Data extracted from a collection:
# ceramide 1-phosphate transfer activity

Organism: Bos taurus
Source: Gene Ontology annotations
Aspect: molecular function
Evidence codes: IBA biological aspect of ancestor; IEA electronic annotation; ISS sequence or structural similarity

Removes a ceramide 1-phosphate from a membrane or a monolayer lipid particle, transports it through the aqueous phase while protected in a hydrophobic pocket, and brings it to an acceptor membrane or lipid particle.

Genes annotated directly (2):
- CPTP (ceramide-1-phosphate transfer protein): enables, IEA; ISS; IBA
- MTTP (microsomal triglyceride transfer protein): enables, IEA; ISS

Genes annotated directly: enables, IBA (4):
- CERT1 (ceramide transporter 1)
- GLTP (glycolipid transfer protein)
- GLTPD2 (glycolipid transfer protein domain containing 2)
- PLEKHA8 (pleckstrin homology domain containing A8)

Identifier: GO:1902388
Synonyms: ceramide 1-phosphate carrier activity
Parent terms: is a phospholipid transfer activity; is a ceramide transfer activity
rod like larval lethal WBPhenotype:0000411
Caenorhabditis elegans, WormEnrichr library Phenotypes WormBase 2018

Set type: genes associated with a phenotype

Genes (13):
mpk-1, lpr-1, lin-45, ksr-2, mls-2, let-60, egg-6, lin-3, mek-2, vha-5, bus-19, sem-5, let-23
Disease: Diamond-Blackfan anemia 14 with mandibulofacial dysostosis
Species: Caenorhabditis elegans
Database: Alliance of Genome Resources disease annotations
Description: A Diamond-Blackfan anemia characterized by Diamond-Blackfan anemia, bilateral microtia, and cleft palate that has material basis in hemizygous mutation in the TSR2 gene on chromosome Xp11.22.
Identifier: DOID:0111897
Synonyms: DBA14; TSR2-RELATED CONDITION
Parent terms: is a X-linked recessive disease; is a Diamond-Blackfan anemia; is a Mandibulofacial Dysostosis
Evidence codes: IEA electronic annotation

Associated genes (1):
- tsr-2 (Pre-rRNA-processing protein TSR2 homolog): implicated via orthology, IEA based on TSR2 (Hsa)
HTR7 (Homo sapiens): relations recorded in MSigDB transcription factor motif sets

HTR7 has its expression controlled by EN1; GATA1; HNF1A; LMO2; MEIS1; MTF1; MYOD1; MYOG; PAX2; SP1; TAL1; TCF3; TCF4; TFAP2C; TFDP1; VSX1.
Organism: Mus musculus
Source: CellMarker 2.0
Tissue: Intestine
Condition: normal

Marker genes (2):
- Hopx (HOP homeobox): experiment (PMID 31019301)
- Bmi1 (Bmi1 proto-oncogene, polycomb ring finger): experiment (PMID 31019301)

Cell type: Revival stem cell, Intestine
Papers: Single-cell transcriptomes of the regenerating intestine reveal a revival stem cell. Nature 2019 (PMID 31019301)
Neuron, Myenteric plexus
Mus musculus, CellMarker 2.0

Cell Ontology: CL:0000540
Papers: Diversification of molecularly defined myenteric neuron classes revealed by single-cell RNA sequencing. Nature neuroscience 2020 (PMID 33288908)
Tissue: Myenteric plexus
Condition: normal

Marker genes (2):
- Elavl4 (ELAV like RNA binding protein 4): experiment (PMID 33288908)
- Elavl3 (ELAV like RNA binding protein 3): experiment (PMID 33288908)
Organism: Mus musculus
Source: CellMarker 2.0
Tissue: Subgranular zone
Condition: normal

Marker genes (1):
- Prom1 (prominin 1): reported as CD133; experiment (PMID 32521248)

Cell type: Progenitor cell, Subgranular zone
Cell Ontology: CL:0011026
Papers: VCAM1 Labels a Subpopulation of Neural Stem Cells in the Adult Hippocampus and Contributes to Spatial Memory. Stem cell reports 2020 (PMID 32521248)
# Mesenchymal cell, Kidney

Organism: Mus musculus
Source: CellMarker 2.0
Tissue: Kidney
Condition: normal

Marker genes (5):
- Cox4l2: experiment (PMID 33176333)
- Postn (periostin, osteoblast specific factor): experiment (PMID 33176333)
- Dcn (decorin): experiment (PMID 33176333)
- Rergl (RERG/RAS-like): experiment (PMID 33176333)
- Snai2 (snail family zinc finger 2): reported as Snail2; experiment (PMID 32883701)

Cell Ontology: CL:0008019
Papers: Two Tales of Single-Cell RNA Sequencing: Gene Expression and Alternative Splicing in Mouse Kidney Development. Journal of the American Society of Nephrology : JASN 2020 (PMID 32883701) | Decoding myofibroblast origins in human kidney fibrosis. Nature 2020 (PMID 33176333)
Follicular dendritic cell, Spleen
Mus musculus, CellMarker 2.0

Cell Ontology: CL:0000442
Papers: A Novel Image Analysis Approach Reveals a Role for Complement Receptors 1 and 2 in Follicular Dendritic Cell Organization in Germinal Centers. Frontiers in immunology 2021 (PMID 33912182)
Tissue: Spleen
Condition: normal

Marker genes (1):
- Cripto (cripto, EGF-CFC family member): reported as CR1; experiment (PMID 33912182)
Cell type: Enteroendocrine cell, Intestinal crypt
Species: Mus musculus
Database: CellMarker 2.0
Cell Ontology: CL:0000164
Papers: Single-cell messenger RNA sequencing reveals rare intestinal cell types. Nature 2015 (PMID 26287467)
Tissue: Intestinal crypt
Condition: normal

---

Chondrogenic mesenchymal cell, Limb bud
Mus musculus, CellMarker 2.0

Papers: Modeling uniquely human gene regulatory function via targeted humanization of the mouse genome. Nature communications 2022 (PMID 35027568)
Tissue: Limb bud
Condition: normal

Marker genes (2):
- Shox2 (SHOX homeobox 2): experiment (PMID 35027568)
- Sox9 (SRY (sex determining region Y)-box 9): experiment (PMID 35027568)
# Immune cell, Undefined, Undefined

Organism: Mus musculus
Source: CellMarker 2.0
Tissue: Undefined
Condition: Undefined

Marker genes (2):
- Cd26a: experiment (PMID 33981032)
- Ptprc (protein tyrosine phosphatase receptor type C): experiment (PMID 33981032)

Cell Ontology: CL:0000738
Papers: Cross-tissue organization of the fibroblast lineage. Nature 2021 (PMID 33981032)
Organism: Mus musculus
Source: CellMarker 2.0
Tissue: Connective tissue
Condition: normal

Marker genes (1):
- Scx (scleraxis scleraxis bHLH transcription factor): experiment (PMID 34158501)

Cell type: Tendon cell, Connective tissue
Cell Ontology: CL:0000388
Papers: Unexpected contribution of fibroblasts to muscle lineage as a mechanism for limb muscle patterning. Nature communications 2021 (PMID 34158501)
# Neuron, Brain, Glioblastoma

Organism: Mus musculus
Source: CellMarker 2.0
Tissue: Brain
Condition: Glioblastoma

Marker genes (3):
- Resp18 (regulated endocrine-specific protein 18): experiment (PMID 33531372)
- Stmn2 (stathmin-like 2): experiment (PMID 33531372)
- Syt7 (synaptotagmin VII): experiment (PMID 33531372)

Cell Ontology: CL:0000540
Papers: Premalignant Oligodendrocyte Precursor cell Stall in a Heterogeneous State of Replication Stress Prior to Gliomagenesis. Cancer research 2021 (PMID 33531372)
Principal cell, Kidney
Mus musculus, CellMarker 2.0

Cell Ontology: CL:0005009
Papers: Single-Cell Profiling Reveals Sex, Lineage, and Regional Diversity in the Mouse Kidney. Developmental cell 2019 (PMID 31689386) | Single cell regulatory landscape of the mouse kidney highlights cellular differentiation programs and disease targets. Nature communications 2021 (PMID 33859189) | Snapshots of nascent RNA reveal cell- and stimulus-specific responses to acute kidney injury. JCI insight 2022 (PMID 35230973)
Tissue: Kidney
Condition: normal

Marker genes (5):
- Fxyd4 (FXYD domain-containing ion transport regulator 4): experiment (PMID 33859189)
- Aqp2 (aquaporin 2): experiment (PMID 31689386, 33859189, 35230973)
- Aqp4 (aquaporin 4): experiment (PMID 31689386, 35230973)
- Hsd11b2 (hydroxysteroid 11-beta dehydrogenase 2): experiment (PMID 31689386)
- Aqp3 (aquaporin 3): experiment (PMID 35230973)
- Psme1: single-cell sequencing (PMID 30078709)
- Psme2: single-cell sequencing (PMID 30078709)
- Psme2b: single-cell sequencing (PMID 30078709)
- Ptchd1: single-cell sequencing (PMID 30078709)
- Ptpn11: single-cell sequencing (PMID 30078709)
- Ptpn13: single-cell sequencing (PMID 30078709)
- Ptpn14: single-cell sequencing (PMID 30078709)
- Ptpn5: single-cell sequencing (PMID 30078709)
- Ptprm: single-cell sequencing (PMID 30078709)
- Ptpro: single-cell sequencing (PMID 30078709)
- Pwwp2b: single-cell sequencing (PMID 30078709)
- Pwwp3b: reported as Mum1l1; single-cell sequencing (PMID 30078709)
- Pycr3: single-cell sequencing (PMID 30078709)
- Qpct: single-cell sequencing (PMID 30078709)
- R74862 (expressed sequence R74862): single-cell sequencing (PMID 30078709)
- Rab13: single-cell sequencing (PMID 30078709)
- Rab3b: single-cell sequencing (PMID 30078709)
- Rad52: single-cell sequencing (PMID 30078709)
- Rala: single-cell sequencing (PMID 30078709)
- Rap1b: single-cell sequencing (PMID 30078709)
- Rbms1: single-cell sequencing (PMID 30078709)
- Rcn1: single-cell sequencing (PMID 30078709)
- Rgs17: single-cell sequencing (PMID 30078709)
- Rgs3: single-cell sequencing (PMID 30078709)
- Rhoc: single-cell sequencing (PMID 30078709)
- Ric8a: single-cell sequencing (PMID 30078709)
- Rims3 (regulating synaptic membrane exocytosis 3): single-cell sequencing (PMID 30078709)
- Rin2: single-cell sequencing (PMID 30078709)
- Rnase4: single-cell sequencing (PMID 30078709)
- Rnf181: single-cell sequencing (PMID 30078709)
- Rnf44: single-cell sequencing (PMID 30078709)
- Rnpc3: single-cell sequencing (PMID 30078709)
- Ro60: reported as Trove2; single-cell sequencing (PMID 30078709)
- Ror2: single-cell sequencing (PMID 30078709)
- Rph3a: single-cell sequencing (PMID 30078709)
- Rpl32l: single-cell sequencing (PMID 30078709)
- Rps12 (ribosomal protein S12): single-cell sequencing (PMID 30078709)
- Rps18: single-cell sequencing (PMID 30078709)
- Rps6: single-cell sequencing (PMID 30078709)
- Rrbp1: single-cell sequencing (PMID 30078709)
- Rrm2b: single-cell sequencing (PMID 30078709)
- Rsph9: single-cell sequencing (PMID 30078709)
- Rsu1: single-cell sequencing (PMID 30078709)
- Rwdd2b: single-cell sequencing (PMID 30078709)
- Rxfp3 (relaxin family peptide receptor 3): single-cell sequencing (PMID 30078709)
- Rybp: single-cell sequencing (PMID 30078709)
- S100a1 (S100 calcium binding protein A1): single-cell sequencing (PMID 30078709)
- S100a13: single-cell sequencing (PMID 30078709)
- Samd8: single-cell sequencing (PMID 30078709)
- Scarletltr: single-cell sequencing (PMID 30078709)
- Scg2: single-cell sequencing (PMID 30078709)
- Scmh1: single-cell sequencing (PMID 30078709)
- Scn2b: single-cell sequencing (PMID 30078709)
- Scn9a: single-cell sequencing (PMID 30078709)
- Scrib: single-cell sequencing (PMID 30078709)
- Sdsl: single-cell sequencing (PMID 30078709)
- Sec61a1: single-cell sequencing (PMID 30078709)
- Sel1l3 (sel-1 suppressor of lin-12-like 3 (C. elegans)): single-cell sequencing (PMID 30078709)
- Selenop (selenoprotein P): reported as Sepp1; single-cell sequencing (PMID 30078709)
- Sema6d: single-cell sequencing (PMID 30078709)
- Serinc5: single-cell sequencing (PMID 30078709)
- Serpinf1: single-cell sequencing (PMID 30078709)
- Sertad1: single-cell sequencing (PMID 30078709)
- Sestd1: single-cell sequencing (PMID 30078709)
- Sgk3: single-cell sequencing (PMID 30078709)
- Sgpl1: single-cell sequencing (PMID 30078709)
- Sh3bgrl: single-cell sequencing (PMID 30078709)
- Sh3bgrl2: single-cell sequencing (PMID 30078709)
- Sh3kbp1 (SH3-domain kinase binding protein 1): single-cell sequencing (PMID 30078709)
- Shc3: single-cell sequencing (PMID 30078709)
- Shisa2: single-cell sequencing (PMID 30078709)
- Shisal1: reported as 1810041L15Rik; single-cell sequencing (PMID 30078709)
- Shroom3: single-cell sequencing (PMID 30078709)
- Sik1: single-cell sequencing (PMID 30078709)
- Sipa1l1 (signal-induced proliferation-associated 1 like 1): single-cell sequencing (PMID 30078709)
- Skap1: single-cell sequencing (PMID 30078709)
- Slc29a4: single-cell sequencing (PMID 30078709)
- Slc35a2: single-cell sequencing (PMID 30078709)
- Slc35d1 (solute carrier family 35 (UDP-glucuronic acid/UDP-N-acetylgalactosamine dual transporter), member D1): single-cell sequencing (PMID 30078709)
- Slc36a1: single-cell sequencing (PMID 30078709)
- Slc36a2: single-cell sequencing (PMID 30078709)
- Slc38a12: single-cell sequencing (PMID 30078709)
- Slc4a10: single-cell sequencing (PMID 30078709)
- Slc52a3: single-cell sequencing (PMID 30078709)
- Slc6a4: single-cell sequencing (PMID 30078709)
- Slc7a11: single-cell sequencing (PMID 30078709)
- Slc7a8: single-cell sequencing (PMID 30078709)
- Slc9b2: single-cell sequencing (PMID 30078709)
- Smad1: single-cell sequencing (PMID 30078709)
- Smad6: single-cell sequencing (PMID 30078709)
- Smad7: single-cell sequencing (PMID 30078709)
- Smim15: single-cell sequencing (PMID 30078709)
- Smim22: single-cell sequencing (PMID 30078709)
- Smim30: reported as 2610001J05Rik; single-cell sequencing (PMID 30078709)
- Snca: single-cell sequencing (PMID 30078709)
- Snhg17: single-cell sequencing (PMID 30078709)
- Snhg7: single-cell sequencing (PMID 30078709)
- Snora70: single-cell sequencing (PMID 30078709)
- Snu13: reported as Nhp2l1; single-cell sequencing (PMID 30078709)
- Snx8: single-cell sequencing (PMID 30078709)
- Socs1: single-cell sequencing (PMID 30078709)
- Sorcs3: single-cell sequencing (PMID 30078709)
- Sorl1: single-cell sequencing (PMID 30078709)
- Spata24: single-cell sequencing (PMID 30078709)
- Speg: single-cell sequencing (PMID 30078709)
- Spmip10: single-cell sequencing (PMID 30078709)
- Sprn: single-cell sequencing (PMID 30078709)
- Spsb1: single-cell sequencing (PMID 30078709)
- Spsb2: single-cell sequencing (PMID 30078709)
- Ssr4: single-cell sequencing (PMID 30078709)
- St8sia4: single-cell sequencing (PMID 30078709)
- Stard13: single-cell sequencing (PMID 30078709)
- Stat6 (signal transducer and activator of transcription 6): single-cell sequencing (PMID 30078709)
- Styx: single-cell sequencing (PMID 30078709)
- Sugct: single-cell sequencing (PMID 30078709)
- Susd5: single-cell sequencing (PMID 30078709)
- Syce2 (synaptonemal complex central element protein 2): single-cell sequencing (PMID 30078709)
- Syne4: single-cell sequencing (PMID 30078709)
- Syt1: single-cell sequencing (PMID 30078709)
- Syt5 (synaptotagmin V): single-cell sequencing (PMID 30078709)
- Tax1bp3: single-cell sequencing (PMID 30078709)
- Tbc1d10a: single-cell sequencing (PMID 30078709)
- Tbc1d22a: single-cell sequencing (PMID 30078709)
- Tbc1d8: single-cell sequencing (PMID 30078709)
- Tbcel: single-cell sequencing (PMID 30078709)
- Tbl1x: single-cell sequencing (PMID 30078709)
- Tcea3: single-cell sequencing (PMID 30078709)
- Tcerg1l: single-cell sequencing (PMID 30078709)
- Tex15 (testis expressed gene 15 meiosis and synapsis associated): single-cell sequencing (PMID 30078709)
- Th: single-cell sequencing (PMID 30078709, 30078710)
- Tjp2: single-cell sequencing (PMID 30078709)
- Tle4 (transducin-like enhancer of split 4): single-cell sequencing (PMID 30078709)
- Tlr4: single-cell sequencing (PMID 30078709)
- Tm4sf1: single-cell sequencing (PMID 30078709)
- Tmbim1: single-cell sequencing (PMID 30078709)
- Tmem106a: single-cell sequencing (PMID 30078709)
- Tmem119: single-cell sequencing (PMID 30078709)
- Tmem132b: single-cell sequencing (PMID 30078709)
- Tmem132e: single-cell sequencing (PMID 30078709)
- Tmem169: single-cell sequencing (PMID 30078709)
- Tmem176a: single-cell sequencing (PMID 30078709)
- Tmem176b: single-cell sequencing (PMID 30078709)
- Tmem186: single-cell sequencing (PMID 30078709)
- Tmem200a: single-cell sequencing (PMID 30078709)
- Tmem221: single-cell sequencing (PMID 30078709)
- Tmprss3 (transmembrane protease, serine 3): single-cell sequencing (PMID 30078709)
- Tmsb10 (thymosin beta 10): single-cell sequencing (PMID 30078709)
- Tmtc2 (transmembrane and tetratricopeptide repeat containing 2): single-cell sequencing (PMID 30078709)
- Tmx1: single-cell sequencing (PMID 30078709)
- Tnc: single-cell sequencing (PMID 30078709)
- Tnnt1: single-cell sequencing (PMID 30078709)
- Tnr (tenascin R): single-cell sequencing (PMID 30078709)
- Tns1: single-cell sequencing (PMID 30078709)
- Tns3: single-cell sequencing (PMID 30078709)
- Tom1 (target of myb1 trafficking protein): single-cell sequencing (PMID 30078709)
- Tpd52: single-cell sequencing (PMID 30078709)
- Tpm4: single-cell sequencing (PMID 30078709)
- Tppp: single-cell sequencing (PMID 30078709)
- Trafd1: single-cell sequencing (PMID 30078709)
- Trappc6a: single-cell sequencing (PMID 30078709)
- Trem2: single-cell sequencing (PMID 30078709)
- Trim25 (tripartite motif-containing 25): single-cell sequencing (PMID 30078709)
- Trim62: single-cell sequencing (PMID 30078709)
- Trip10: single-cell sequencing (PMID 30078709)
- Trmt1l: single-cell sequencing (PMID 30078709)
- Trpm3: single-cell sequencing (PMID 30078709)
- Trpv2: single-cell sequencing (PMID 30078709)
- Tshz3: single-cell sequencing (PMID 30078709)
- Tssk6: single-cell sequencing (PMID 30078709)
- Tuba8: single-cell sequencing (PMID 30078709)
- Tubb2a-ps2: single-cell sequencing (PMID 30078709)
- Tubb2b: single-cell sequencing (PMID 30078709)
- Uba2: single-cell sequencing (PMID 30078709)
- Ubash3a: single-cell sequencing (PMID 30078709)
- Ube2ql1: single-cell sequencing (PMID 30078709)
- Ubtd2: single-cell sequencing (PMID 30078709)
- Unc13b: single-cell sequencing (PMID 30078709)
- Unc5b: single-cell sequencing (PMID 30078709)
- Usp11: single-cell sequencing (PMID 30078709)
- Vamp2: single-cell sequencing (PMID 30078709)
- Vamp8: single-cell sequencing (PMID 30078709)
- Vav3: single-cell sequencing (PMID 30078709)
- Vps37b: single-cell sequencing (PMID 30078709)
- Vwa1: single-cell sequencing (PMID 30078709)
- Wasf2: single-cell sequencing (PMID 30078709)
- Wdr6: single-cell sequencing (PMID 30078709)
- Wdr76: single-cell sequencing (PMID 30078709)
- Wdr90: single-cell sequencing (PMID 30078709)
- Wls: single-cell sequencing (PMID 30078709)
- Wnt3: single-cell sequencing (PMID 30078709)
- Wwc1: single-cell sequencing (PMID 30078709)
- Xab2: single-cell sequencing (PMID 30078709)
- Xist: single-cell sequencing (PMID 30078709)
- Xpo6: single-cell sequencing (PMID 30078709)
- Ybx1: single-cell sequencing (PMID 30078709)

--

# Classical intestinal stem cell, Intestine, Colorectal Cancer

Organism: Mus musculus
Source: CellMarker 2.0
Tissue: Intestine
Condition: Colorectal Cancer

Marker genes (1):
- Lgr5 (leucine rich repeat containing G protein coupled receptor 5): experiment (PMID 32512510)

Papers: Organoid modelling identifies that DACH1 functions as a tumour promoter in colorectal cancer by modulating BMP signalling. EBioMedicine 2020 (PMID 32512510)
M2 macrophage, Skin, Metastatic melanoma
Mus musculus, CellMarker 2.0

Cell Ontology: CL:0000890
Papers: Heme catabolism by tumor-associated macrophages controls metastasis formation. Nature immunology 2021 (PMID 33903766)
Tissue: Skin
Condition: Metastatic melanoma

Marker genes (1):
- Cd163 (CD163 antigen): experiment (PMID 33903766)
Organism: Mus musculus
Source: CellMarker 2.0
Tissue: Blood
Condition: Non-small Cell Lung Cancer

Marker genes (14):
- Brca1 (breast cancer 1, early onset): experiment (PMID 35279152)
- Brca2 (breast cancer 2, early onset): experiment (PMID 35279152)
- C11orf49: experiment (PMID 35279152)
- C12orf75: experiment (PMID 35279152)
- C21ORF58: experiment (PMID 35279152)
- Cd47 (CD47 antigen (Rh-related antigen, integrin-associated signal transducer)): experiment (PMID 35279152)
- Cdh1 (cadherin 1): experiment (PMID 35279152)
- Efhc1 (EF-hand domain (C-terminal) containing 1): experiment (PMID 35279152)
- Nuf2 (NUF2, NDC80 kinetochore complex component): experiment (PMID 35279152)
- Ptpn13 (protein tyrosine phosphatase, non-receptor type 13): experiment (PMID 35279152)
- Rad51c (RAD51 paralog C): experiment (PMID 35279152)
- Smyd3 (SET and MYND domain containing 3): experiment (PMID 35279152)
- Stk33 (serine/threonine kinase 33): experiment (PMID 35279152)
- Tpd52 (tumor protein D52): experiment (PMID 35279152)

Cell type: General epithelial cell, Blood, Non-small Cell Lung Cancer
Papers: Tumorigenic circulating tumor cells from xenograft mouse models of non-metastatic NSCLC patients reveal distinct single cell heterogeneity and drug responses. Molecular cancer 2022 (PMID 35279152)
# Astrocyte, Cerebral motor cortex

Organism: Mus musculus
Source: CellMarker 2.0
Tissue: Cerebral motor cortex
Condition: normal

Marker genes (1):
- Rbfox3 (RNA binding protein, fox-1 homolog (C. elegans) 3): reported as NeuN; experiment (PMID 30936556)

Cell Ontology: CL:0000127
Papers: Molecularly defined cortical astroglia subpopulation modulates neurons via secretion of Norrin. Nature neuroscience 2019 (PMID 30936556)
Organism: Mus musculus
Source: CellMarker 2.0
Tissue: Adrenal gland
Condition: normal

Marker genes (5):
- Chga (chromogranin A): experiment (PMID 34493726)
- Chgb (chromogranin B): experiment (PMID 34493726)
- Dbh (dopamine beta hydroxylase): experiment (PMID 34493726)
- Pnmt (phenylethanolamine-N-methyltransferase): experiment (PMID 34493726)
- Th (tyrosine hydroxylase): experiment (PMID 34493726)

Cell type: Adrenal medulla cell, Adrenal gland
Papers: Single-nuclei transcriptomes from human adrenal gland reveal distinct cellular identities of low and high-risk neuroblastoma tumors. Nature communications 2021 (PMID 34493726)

Task to carry out: Among the entries above, how many lines have the string "Undefined" in them? Only the number should be given.

Response to this task: 3